▶ YOUR ASSIGNMENT
Provide the number of lines in the material below that include the word "polycystin", without any accompanying text.

▶ RECORD SET
*** Begin section ***

Organism: Caenorhabditis elegans
Source: WormEnrichr library GO Biological Process AutoRIF
Set type: genes linked to the term through PubMed papers that mention both

Genes (22):
- unc-78 (Actin-interacting protein 1)
- saps-1 (Serine/threonine-protein phosphatase 6 regulatory subunit)
- gpr-1 (G-protein regulator 1)
- spc-1 (Spectrin alpha chain)
- pat-2 (Integrin alpha pat-2)
- atn-1 (Alpha-actinin, sarcomeric)
- pat-3 (Integrin beta pat-3)
- sma-1 (Spectrin beta chain)
- lin-5 (Spindle apparatus protein lin-5)
- tln-1 (FERM domain-containing protein;I/LWEQ domain-containing protein;Talin central domain-containing protein)
- mrck-1 (Serine/threonine-protein kinase mrck-1;non-specific serine/threonine protein kinase)
- pak-1 (Serine/threonine-protein kinase pak-1)
- par-6 (Partitioning defective protein 6)
- mlc-4 (Myosin regulatory light chain)
- pph-6 (Serine/threonine-protein phosphatase 6 catalytic subunit)
- vab-19 (ANK_REP_REGION domain-containing protein)
- dbn-1 (DreBriN 1/DreBriN-like (where Drebrin is from Developmentally REgulated BRaIN protein) family homolog)
- let-502 (Rho-associated protein kinase let-502)
- mlc-5 (Myosin-2 essential light chain)
- pkc-3 (Protein kinase C-like 3)
- nmy-2 (Myosin-11)
- dyn-1 (Dynamin)

Gene set: regulation of actin cytoskeleton organization (GO:0032956)
Curated Gene Ontology annotations of one organism
Evidence codes: ISS sequence or structural similarity

ATP hydrolysis activity (molecular function, GO:0016887)
- ACTIA (Actin-1/2): enables, ISS
- ACT3 (Actin-3): enables, ISS

Organism: Podocoryna carnea
Organism: Homo sapiens
Source: Gene Ontology annotations
Aspect: biological process
Evidence codes: IDA direct assay; IEA electronic annotation; IMP mutant phenotype; ISS sequence or structural similarity

Genes annotated directly (7):
- BMAL1 (basic helix-loop-helix ARNT like 1): involved in, IDA PMID:23229515; ISS; IEA
- BMAL2 (basic helix-loop-helix ARNT like 2): involved in, IDA PMID:12738229; ISS; IEA
- CLOCK (clock circadian regulator): involved in, IDA PMID:12738229; IDA PMID:23229515; IEA
- FBXW11 (F-box and WD repeat domain containing 11): involved in, ISS
- MTNR1B (melatonin receptor 1B): involved in, IEA
- RORC (RAR related orphan receptor C): involved in, ISS
- THRAP3 (thyroid hormone receptor associated protein 3): involved in, IMP PMID:24043798

Genes annotated directly: involved in, ISS; IEA (4):
- BTRC (beta-transducin repeat containing E3 ubiquitin protein ligase)
- KAT5 (lysine acetyltransferase 5)
- NKX2-1 (NK2 homeobox 1)
- RORA (RAR related orphan receptor A)

Complexes and other annotated entities (2):
- CLOCK-BMAL1 transcription complex: involved in, IDA PMID:23229515
- CLOCK-BMAL2 transcription complex: involved in, IDA PMID:12738229

Further genes annotated to more specific terms (8):
- ADORA2A (adenosine A2a receptor)
- CRH (corticotropin releasing hormone)
- GHRH (growth hormone releasing hormone)
- GHRHR (growth hormone releasing hormone receptor)
- GHRL (ghrelin and obestatin prepropeptide)
- NLGN1 (neuroligin 1)
- NPS (neuropeptide S)
- PTGER1 (prostaglandin E receptor 1)

GO term: positive regulation of circadian rhythm
Any process that activates or increases the frequency, rate or extent of a circadian rhythm behavior.
Identifier: GO:0042753
Synonyms: up regulation of circadian rhythm; up-regulation of circadian rhythm; upregulation of circadian rhythm
Parent terms: is a regulation of circadian rhythm; is a positive regulation of biological process
Regulates: positively regulates circadian rhythm
Child terms with annotated genes: positive regulation of circadian sleep/wake cycle, wakefulness (4); positive regulation of circadian sleep/wake cycle, sleep (5)
Gene set: DG(24:1n9/0:0/20:4n6)
Species: Homo sapiens
Database: Harmonizome dataset HMDB Metabolites of Enzymes
Link: http://www.hmdb.ca/metabolites/HMDB56272
Set type: metabolite
Association: protein-metabolite associations by manual literature curation
Measurement: association by literature curation

Genes (108):
AGK AKAP13 ARAF ARHGAP29 ARHGAP45 ARHGEF2 ARHGEF28 AWAT1 AWAT2 BRAF CDC42BPA CDC42BPB CDC42BPG CDIPT CDS1 CDS2 CEL CHPT1 CIT DAGLA DAGLB DEF8 DGAT1 DGAT2 DGAT2L6
DGKA DGKB DGKD DGKE DGKG DGKH DGKI DGKK DGKQ GAL3ST1 GMIP KSR1 KSR2 LIPC LIPE LIPF LIPG LPL MOGAT1 MOGAT2 MOGAT3 MYO9B PCYT1A PGS1 PITPNM1
PLCB1 PLCB2 PLCB3 PLCB4 PLCD1 PLCD3 PLCD4 PLCE1 PLCG1 PLCG2 PLCH1 PLCH2 PLCZ1 PLEKHM1 PLEKHM3 PLPP1 PLPP2 PLPP3 PNLIP PNLIPRP1 PNLIPRP2 PNLIPRP3 PNPLA2 PNPLA3 PNPLA4
PRKCA PRKCB PRKCD PRKCE PRKCG PRKCH PRKCI PRKCQ PRKCZ PRKD1 PRKD2 PRKD3 RAF1 RAPGEF2 RASGRP1 RASGRP2 RASGRP4 RASSF1 ROCK1 ROCK2 SGMS1 SGMS2 SLC27A1 STAC3 TNS2
TRPC3 TRPC6 TRPC7 UNC13A UNC13B UNC13C VAV2 VAV3
Organism: Mus musculus
Source: MSigDB 2026.2.Mm, Mammalian Phenotype Ontology

Members (153):
Cnga3, Pgap1, Kifbp, Tdo2, Trp53bp2, Cdk5rap2, Olfm1, Kirrel3, Tbx6, Tbr1, Ccdc88a, Gng8, Gm2a, Ttc21b, Zg16, Id2, Phgdh, Npy1r, Prnp, Psph, Arx, Klf7, Ptprs, Ndst1, Matcap1,
Dscam, Map1b, Nek1, Or51e2, Dlx5, Adh7, Pax6, Foxj1, Rpl38, Kirrel2, Pou3f1, Hesx1, Sall1, Rtp1, Dhx35, Ebf2, Gucy2d, Npy2r, Adcy3, Dcx, H13, Sh2d3c, Kat6b, Lhx2, Pink1,
Zeb1, Sox1, Cnga2, Hydin, Htt, Ranbp1, Tubb2b, Lrp8, Shank3, Egfr, Sox11, Atp1a2, Prokr2, Olig1, Prok2, Svbp, Top2b, Igf1, Ebf3, Fyn, Rora, Map3k12, Cdk5, Dlx2, Plxnb2,
Nr2e1, Pten, Olig3, Casp3, Ncam1, Fezf1, Emx2, Cckar, Trpc2, Tfap2e, Fgf8, Crtac1, Or10a4, Agtpbp1, Or8a1b, Rpgrip1l, Arb2a, Foxg1, Pafah1b1, Robo1, Dab1, Cit, Ski, Reln, Vax1,
Efna2, B9d2, Trio, Wdfy3, Ccdc39, Csk, Hcn4, Nmnat2, Zfp423, Morc2a, Omp, Lrp2, Chd7, Mvp, Or55b10, Otx2, Tshz1, Traf6, Zic2, Apc2, Cul3, Setd5, Mecp2, Ctnnb1, Sox10,
Npc1, Chtop, Rala, Robo2, Tlcd3b, Pdzd8, Vac14, Wdr11, Cdk5r1, Sh3pxd2a, Naglu, Bbs5, Chmp1a, Sema7a, Zfp503, Ncam2, Sema3a, Nosip, Clp1, Dmrta2, Gli3, Shh, Ncoa6, Vmn1r49, Agtr2,
Ndufs4, Kif14, Atp11a

Gene set: MP_ABNORMAL_OLFACTORY_LOBE_MORPHOLOGY
any structural anomaly in the lobe in the anterior part of each cerebral hemisphere that is responsible for olfactory functions
Exact source: MP:0009944
Organism: Homo sapiens
Source: Harmonizome dataset GeneSigDB Published Gene Signatures
Set type: PubMedID
Association: gene-PubMedID associations by PubMedID of publication reporting gene signature
Measurement: association by data aggregation

Genes (10):
- SLC25A6 (solute carrier family 25 member 6)
- TMSB4Y (thymosin beta 4 Y-linked)
- ARHGEF39 (Rho guanine nucleotide exchange factor 39)
- TUBA1B (tubulin alpha 1b)
- ITGA5 (integrin subunit alpha 5)
- SFT2D2 (SFT2 domain containing 2)
- SPTBN1 (spectrin beta, non-erythrocytic 1)
- UNC79 (unc-79 subunit of NALCN channel complex)
- ARL6IP1 (ARL6 interacting reticulophagy regulator 1)
- PDZK1 (PDZ domain containing 1)

Set: 14728809-Table3b
Study: PMID:14728809
Link: http://genesigdb.org/genesigdb/signaturedetail.jsp?signatureId=14728809-Table3b
Relations of Homo sapiens CLIP2 in MSigDB transcription factor motif sets, through Pathway Commons

CLIP2 has its expression controlled by EGR1; EGR2; EGR3; FOXA2; FOXD1; FOXF2; FOXO1; FOXO3; FOXO4; FOXQ1; MAFG; MAX; MAZ; MYC; NFE2L1; SOX5; SRY.
# monoatomic cation channel activity

Organism: Sus scrofa
Source: Gene Ontology annotations
Aspect: molecular function
Evidence codes: IBA biological aspect of ancestor; IEA electronic annotation

Enables the energy-independent facilitated diffusion of a monoatomic cation through a transmembrane aqueous pore or channel.

Genes annotated directly (3):
- NALCN (sodium leak channel, non-selective): enables, IEA; IBA
- PKD1 (polycystin 1, transient receptor potential channel interacting): contributes to, IBA | enables, IEA
- PKD2L1 (polycystin 2 like 1, transient receptor potential cation channel): contributes to, IEA | enables, IEA

Genes annotated directly: enables, IEA (24):
ASIC3, GRIN2A, GRIN2C, MCOLN1, MCOLN2, MCOLN3, SCN10A, SCN11A, SCN1A, SCN2A, SCN3A, SCN4A, SCN5A, SCN7A, SCN8A, SCN9A, TRPC3, TRPC4, TRPC6, TRPC7, TRPM2, TRPM6, TRPV2, TRPV3

Genes annotated directly: enables, IBA (6):
CALHM1, CALHM2, CALHM3, CALHM4, CALHM5, CALHM6

Further genes annotated to more specific terms (280):
KCNJ1, P2RX2, SCNN1D, SLC24A5, KCNN1, CACNA1S, RYR1, CHRNA9, LOC100620627, CACNG2, CNGA1, CACHD1, CHRNA6, KCNJ13, HTR3B, TMEM63B, KCNH7, ATP5F1C, LRRC38, KCNN2, CACNB4, SLC4A11, PSEN1, CATSPER3, SLC24A3,
CNGA4, CNGA3, HCN1, TRPM4, A0A5G2RAL2, KCNK10, KCNE1, P2RX3, KCNQ1, CACNB1, ABCC8, A0A8W4F7B9, KCNJ16, KCNV1, KCNA2, GRIN3A, KCNJ11, KCNQ5, TRPM5, TMBIM4, KCNAB3, SCNN1G, I3LSU6, KCNH4, P2RX6,
TRPC1, TMCO1, KCNS3, TRPV5, KCNK5, CHRNA10, ATP5F1A, ASIC2, OTOP1, TMEM38A, CCDC51, CACNG7, KCNE2, A0A8W4FN03, F1STT1, CACNA2D2, GRIN2D, CACNA2D1, KCNG1, TRPM3, KCNE5, TPCN2, ORAI3, ITPR2, LRRC55,
HCN3, TSPOAP1, P2RX7, KCNK1, KCNJ12, TRPM1, GHITM, F1SSK0, CATSPER2, HCN2, CACNA1G, ORAI1, PIEZO1, KCNC4, CNGB1, KCNE3, ABCC9, LRRC52, LOC100156142, KCNJ2, TMEM43, KCNA4, KCNC3, KCNK16, GRINA,
CACNA1I, TMBIM1, K7GS22, KCNK2, KCNJ5, KCNV2, CACNA2D4, GRIK5, KCNE4, CHRNA5, KCNK9, CHRNA7, CACNA1A, OTOP3, SCN2B, TPCN1, KCNN4, KCNMB4, KCNH2, KCNQ2, ITPR1, CACNA1F, A0A8D0RAI5, KCNMB3, A0A287A2B0,
TMEM38B, F1SMF9, CHRNA3, PANX1, KCNF1, TMEM63C, KCNMA1, KCNK4, KCNA10, ATP5ME, PKD2, KCNS1, ASIC1, DDX23, ORAI2, TRPV4, LRRC26, P2RX4, STIM2, KCNJ15, SCN3B, LRRC3, CACNA2D3, ASIC4, CHRNA1,
TRPA1, SLC24A4, GRIK2, KCNJ14, AQP1, CACNA1B, KCNAB2, ATP5F1D, SNAP25, CATSPER1, ANO10, CACNA1D, KCNK6, PIEZO2, ITPR3, CACNG5, KCNJ8, TMEM63A, A0A287BN31, KCNA6, ATP5MC1, BNIP1, KCNC2, SCN4B, CACNA1C,
CHRNB3, KCNG2, GRIN3B, KCND2, P2RX1, KCNA1, TRPV1, KCNK15, TRPC5, CACNB3, KCNAB1, ZACN, CHRNA4, ATP6, KCNN3, KCNA3, SCNN1B, MCU, GRIN2B, TMEM37, KCND1, CHRNB2, CNGB3, SCNN1A, KCNK7,
KCND3, KCNJ10, A0A287BMJ3, KCNH5, TMC1, KCNJ6, CATSPER4, KCNQ4, P2RX5, KCNH8, CNGA2, KCNB2, BEST2, KCNT2, SEC61A1, NOX5, SLC24A2, KCNH3, RYR3, CACNG4, ATP5PO, KCNG4, CHRND, CHRNG, ATP5F1B,
CHRNA2, CACNG1, KCNK12, RYR2, CACNA1H, FAIM2, ATP5PB, STING1, KCNQ3, ATP8, ASIC5, GRIN1, HCN4, OPRM1, TMEM175, KCNJ9, TRPM7, TMC2, KCNA5, GRIK3, CACNG3, KCNJ3, KCNU1, LRRC3C, PKD2L2,
KCNH1, TRPM8, OTOP2, KCNC1, PANX3, KCNH6, CACNG8, HVCN1, KCNB1, F1SUY7, HTR3C, KCNJ4, CHRNB1, KCNK3, CACNA1E, KCNS2, KCNG3, KCNK13, LOC100512810, KCNMB2, A0A287BQK5, KCNMB1, KCNK17, TMBIM6, A0A8W4FKB8,
A0A287A3M1, CACNB2, SLC24A1, HTR3A, KCNA7

Identifier: GO:0005261
Synonyms: cation diffusion facilitator activity
Parent terms: is a monoatomic ion channel activity; is a monoatomic cation transmembrane transporter activity
Child terms with annotated genes: calcium channel activity (103); potassium channel activity (119); sodium channel activity (50); proton channel activity (28); voltage-gated monoatomic cation channel activity (135); temperature-gated cation channel activity (1); ligand-gated monoatomic cation channel activity (112); mechanosensitive monoatomic cation channel activity (5); osmolarity-sensing monoatomic cation channel activity (5)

*** End section ***

▶ WRITTEN SOLUTION
2